Records drawn from a dataset:
Further reactions
  Hexadecanoic acid => Palmitoyl-CoA. ATP + Hexadecanoic acid + CoA <=> AMP + Palmitoyl-CoA + Diphosphate (R01280, EC 6.2.1.3). Catalysed by long-chain-fatty-acid---CoA ligase: SMAC_02381, SMAC_01764, SMAC_06345.
  Acyl-[acyl-carrier protein] + Malonyl-[acyl-carrier protein] => 3-Oxoacyl-[acyl-carrier protein]. Acyl-[acyl-carrier protein] + Malonyl-[acyl-carrier protein] <=> 3-Oxoacyl-[acyl-carrier protein] + CO2 + Acyl-carrier protein (R02768, EC 2.3.1.179). Catalysed by 3-oxoacyl-[acyl-carrier-protein] synthase II: SMAC_00143.
  3-Oxoacyl-[acyl-carrier protein] <=> (3R)-3-Hydroxyacyl-[acyl-carrier protein]. (3R)-3-Hydroxyacyl-[acyl-carrier protein] + NADP+ <=> 3-Oxoacyl-[acyl-carrier protein] + NADPH + H+ (R02767, EC 1.1.1.100). Catalysed by 3-oxoacyl-[acyl-carrier protein] reductase: teh, SMAC_08576, SMAC_08180.
  trans-2,3-Dehydroacyl-[acyl-carrier protein] <=> Acyl-[acyl-carrier protein]. Acyl-[acyl-carrier protein] + NADP+ <=> trans-2,3-Dehydroacyl-[acyl-carrier protein] + NADPH + H+ (R01404, EC 1.3.1.-). Catalysed by fatty acid synthase subunit beta, fungi type: SMAC_00840; mitochondrial enoyl-[acyl-carrier protein] reductase / trans-2-enoyl-CoA reductase: SMAC_01336.
  Hexadecanoyl-[acp] + Malonyl-[acyl-carrier protein] => 3-Oxostearoyl-[acp]. Hexadecanoyl-[acp] + Malonyl-[acyl-carrier protein] <=> 3-Oxostearoyl-[acp] + Acyl-carrier protein + CO2 (R07762, EC 2.3.1.179). Catalysed by 3-oxoacyl-[acyl-carrier-protein] synthase II: SMAC_00143.
  3-Oxostearoyl-[acp] <=> (3R)-3-Hydroxyoctadecanoyl-[acyl-carrier protein]. 3-Oxostearoyl-[acp] + NADPH + H+ <=> (3R)-3-Hydroxyoctadecanoyl-[acyl-carrier protein] + NADP+ (R07763, EC 1.1.1.100). Catalysed by 3-oxoacyl-[acyl-carrier protein] reductase: teh, SMAC_08576, SMAC_08180.
  Hexadecanoyl-[acp] => Palmitoyl-CoA. Hexadecanoyl-[acp] + CoA <=> Palmitoyl-CoA + Acyl-carrier protein (R10700, EC 2.3.1.86). Catalysed by fatty acid synthase subunit beta, fungi type: SMAC_00840.
  Long-chain fatty acid => Long-chain acyl-CoA. ATP + Long-chain fatty acid + CoA <=> AMP + Diphosphate + Long-chain acyl-CoA (R00390, EC 6.2.1.3). Catalysed by long-chain-fatty-acid---CoA ligase: SMAC_02381, SMAC_01764, SMAC_06345.
  Malonyl-CoA + Acetyl-CoA => Long-chain acyl-CoA. Acetyl-CoA + n Malonyl-CoA + 2n NADPH + 4n H+ <=> Long-chain acyl-CoA + n CoA + n CO2 + 2n NADP+ + n H2O (R05190, EC 2.3.1.86). Catalysed by fatty acid synthase subunit alpha, fungi type: SMAC_00841; fatty acid synthase subunit beta, fungi type: SMAC_00840.
  Malonate => Malonyl-CoA. ATP + Malonate + CoA <=> AMP + Diphosphate + Malonyl-CoA (R12300, EC 6.2.1.76, 6.2.1.-). Catalysed by malonyl-CoA/methylmalonyl-CoA synthetase: SMAC_05001.

Other genes on the map
  SMAC_07682: uncharacterized protein [K03955]

Modules complete in this genome
  beta-Oxidation, acyl-CoA synthesis (M00086)
  Fatty acid biosynthesis, initiation (M00082)
  Fatty acid biosynthesis, elongation (M00083)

Your goal
Set down verbatim only the lines between the start of the data above and the line with "3-Oxostearoyl-[acp] <=> (3R)-3-Hydroxyoctadecanoyl-[acyl-carrier", both boundaries included.

Written response
Further reactions
  Hexadecanoic acid => Palmitoyl-CoA. ATP + Hexadecanoic acid + CoA <=> AMP + Palmitoyl-CoA + Diphosphate (R01280, EC 6.2.1.3). Catalysed by long-chain-fatty-acid---CoA ligase: SMAC_02381, SMAC_01764, SMAC_06345.
  Acyl-[acyl-carrier protein] + Malonyl-[acyl-carrier protein] => 3-Oxoacyl-[acyl-carrier protein]. Acyl-[acyl-carrier protein] + Malonyl-[acyl-carrier protein] <=> 3-Oxoacyl-[acyl-carrier protein] + CO2 + Acyl-carrier protein (R02768, EC 2.3.1.179). Catalysed by 3-oxoacyl-[acyl-carrier-protein] synthase II: SMAC_00143.
  3-Oxoacyl-[acyl-carrier protein] <=> (3R)-3-Hydroxyacyl-[acyl-carrier protein]. (3R)-3-Hydroxyacyl-[acyl-carrier protein] + NADP+ <=> 3-Oxoacyl-[acyl-carrier protein] + NADPH + H+ (R02767, EC 1.1.1.100). Catalysed by 3-oxoacyl-[acyl-carrier protein] reductase: teh, SMAC_08576, SMAC_08180.
  trans-2,3-Dehydroacyl-[acyl-carrier protein] <=> Acyl-[acyl-carrier protein]. Acyl-[acyl-carrier protein] + NADP+ <=> trans-2,3-Dehydroacyl-[acyl-carrier protein] + NADPH + H+ (R01404, EC 1.3.1.-). Catalysed by fatty acid synthase subunit beta, fungi type: SMAC_00840; mitochondrial enoyl-[acyl-carrier protein] reductase / trans-2-enoyl-CoA reductase: SMAC_01336.
  Hexadecanoyl-[acp] + Malonyl-[acyl-carrier protein] => 3-Oxostearoyl-[acp]. Hexadecanoyl-[acp] + Malonyl-[acyl-carrier protein] <=> 3-Oxostearoyl-[acp] + Acyl-carrier protein + CO2 (R07762, EC 2.3.1.179). Catalysed by 3-oxoacyl-[acyl-carrier-protein] synthase II: SMAC_00143.
  3-Oxostearoyl-[acp] <=> (3R)-3-Hydroxyoctadecanoyl-[acyl-carrier protein]. 3-Oxostearoyl-[acp] + NADPH + H+ <=> (3R)-3-Hydroxyoctadecanoyl-[acyl-carrier protein] + NADP+ (R07763, EC 1.1.1.100). Catalysed by 3-oxoacyl-[acyl-carrier protein] reductase: teh, SMAC_08576, SMAC_08180.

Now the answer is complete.